• **Exercise aim**:
Return only the stretch of the material below that begins with the line containing "- acetyl-CoA + isoamylol" and ends with the line containing "mitochondrion. aldehyde dehydrogenase (isobutyl", exactly; both of those lines belong to it.

---------- Material for this task ----------

One subsystem of tarmodssss (hongzhonglu/AlphaGEM), a genome-scale metabolic model of Saccharomyces cerevisiae S288C: 21 reactions and 10 genes.

- (2R,3S)-3-isopropylmalate + S-adenosyl-L-methionine => 3-hydroxy-2-isopropyl-4-methoxy-4-oxobutanoate + S-adenosyl-L-homocysteine in the cytosol. 3-isopropylmalate 3-methyltransferase (EC 2.1.1.145), encoded by Q9UTA9. PMID 15147181.
- 3-methyl-2-oxobutanoate + H+ => CO2 + isobutyraldehyde in the cytosol. 3-methyl-2-oxobutanoate decarboxylase (EC 4.1.1.-, 4.1.1.1, 4.1.1.43, 4.1.1.74), encoded by O42873. PMID 12902239.
- H+ + isobutyraldehyde + NADH => isobutanol + NAD in the cytosol. aldehyde dehydrogenase (isobutyl alcohol, NAD) (EC 1.1.1.-, 1.1.1.1, 1.1.1.284), encoded by O74540 or P00332. PMID 12702265.
- acetyl-CoA + isobutanol => CoA + isobutyl acetate in the cytosol. alcohol acetyltransferase (isobutyl alcohol) (EC 2.3.1.84), encoded by Q09710. PMID 12957907.
- H2O + isobutyl acetate => acetate + H+ + isobutanol in the cytosol. isobutyl acetate-hydrolyzing esterase (EC 3.1.-.-), encoded by O74648. PMID 10855721.
- H+ + isobutyraldehyde + NADPH => isobutanol + NADP(+) in the cytosol. aldehyde dehydrogenase (isobutyl alcohol, NADP) (EC 1.1.1.2), encoded by P78870. PMID 11742541, 12423374.
- (S)-3-methyl-2-oxopentanoate + H+ => 2-methylbutanal + CO2 in the cytosol. 3-methyl-2-oxopentanoate decarboxylase (EC 4.1.1.-, 4.1.1.1, 4.1.1.43, 4.1.1.74), encoded by Q92345 or O42873. PMID 12902239.
- 2-methylbutanal + H+ + NADH => 2-methylbutanol + NAD in the cytosol. aldehyde dehydrogenase (2-methylbutanol, NAD) (EC 1.1.1.-, 1.1.1.1, 1.1.1.284), encoded by O74540 or P00332. PMID 12702265.
- 2-methylbutanol + acetyl-CoA => 2-methylbutyl acetate + CoA in the cytosol. alcohol acetyltransferase (2-methylbutanol) (EC 2.3.1.84), encoded by Q09710. PMID 12957907.
- 2-methylbutanal + H+ + NADPH => 2-methylbutanol + NADP(+) in the cytosol. aldehyde dehydrogenase (2-methylbutanol, NADP) (EC 1.1.1.-, 1.1.1.2), encoded by O42888 or P78870. PMID 12210903, 12423374.
- 4-methyl-2-oxopentanoate + H+ => 3-methylbutanal + CO2 in the cytosol. 4-methyl-2-oxopentanoate decarboxylase (EC 4.1.1.-), encoded by Q92345. PMID 12902239. MetaNetX ID curated (PR #220)
- 3-methylbutanal + H+ + NADH => isoamylol + NAD in the cytosol. aldehyde dehydrogenase (isoamyl alcohol, NAD) (EC 1.1.1.-, 1.1.1.1, 1.1.1.284), encoded by O74540 or P00332. PMID 12702265. MetaNetX ID curated (PR #220)
- acetyl-CoA + isoamylol => CoA + isoamyl acetate in the cytosol. alcohol acetyltransferase (isoamyl alcohol) (EC 2.3.1.84), encoded by Q09710. PMID 12957907.
- H2O + isoamyl acetate => acetate + H+ + isoamylol in the cytosol. isoamyl acetate-hydrolyzing esterase (EC 3.1.-.-), encoded by O74648. PMID 10855721.
- 3-methylbutanal + H+ + NADPH => isoamylol + NADP(+) in the cytosol. aldehyde dehydrogenase (isoamyl alcohol, NADP) (EC 1.1.1.2), encoded by P78870. PMID 11742541, 12423374. MetaNetX ID curated (PR #220)
- 2-phenylethanol + acetyl-CoA => CoA + phenethyl acetate in the cytosol. alcohol acetyltransferase (phenylethanol alcohol) (EC 2.3.1.84), encoded by Q09710. PMID 12957907.
- 2-methylbutanal + H+ + NADH => 2-methylbutanol + NAD in the mitochondrion. aldehyde dehydrogenase (2-methylbutanol, NAD) (EC 1.1.1.1), encoded by Q09669 or P00332. PMID 12499363.
- 3-methylbutanal + H+ + NADH => isoamylol + NAD in the mitochondrion. aldehyde dehydrogenase (isoamyl alcohol, NAD) (EC 1.1.1.1), encoded by Q09669 or P00332. PMID 12499363. MetaNetX ID curated (PR #220)
- H+ + isobutyraldehyde + NADH => isobutanol + NAD in the mitochondrion. aldehyde dehydrogenase (isobutyl alcohol, NAD) (EC 1.1.1.1), encoded by Q09669 or P00332. PMID 12499363.
- acetyl-CoA + ethanol => CoA + ethyl acetate in the cytosol. alcohol acetyltransferase (ethanol) (EC 2.3.1.84), encoded by Q09710. PMID 12957907.
- ethyl acetate + H2O => acetate + ethanol + H+ in the cytosol. ethyl acetate-hydrolyzing esterase (EC 3.1.-.-), encoded by O74648. PMID 10855721.

Genes: Q9UTA9, O42873, Q92345, Q09710, O74540, P00332, Q09669, O42888, P78870, O74648

Subsystem: Complex alcohol metabolism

----------

• **Result**:
- acetyl-CoA + isoamylol => CoA + isoamyl acetate in the cytosol. alcohol acetyltransferase (isoamyl alcohol) (EC 2.3.1.84), encoded by Q09710. PMID 12957907.
- H2O + isoamyl acetate => acetate + H+ + isoamylol in the cytosol. isoamyl acetate-hydrolyzing esterase (EC 3.1.-.-), encoded by O74648. PMID 10855721.
- 3-methylbutanal + H+ + NADPH => isoamylol + NADP(+) in the cytosol. aldehyde dehydrogenase (isoamyl alcohol, NADP) (EC 1.1.1.2), encoded by P78870. PMID 11742541, 12423374. MetaNetX ID curated (PR #220)
- 2-phenylethanol + acetyl-CoA => CoA + phenethyl acetate in the cytosol. alcohol acetyltransferase (phenylethanol alcohol) (EC 2.3.1.84), encoded by Q09710. PMID 12957907.
- 2-methylbutanal + H+ + NADH => 2-methylbutanol + NAD in the mitochondrion. aldehyde dehydrogenase (2-methylbutanol, NAD) (EC 1.1.1.1), encoded by Q09669 or P00332. PMID 12499363.
- 3-methylbutanal + H+ + NADH => isoamylol + NAD in the mitochondrion. aldehyde dehydrogenase (isoamyl alcohol, NAD) (EC 1.1.1.1), encoded by Q09669 or P00332. PMID 12499363. MetaNetX ID curated (PR #220)
- H+ + isobutyraldehyde + NADH => isobutanol + NAD in the mitochondrion. aldehyde dehydrogenase (isobutyl alcohol, NAD) (EC 1.1.1.1), encoded by Q09669 or P00332. PMID 12499363.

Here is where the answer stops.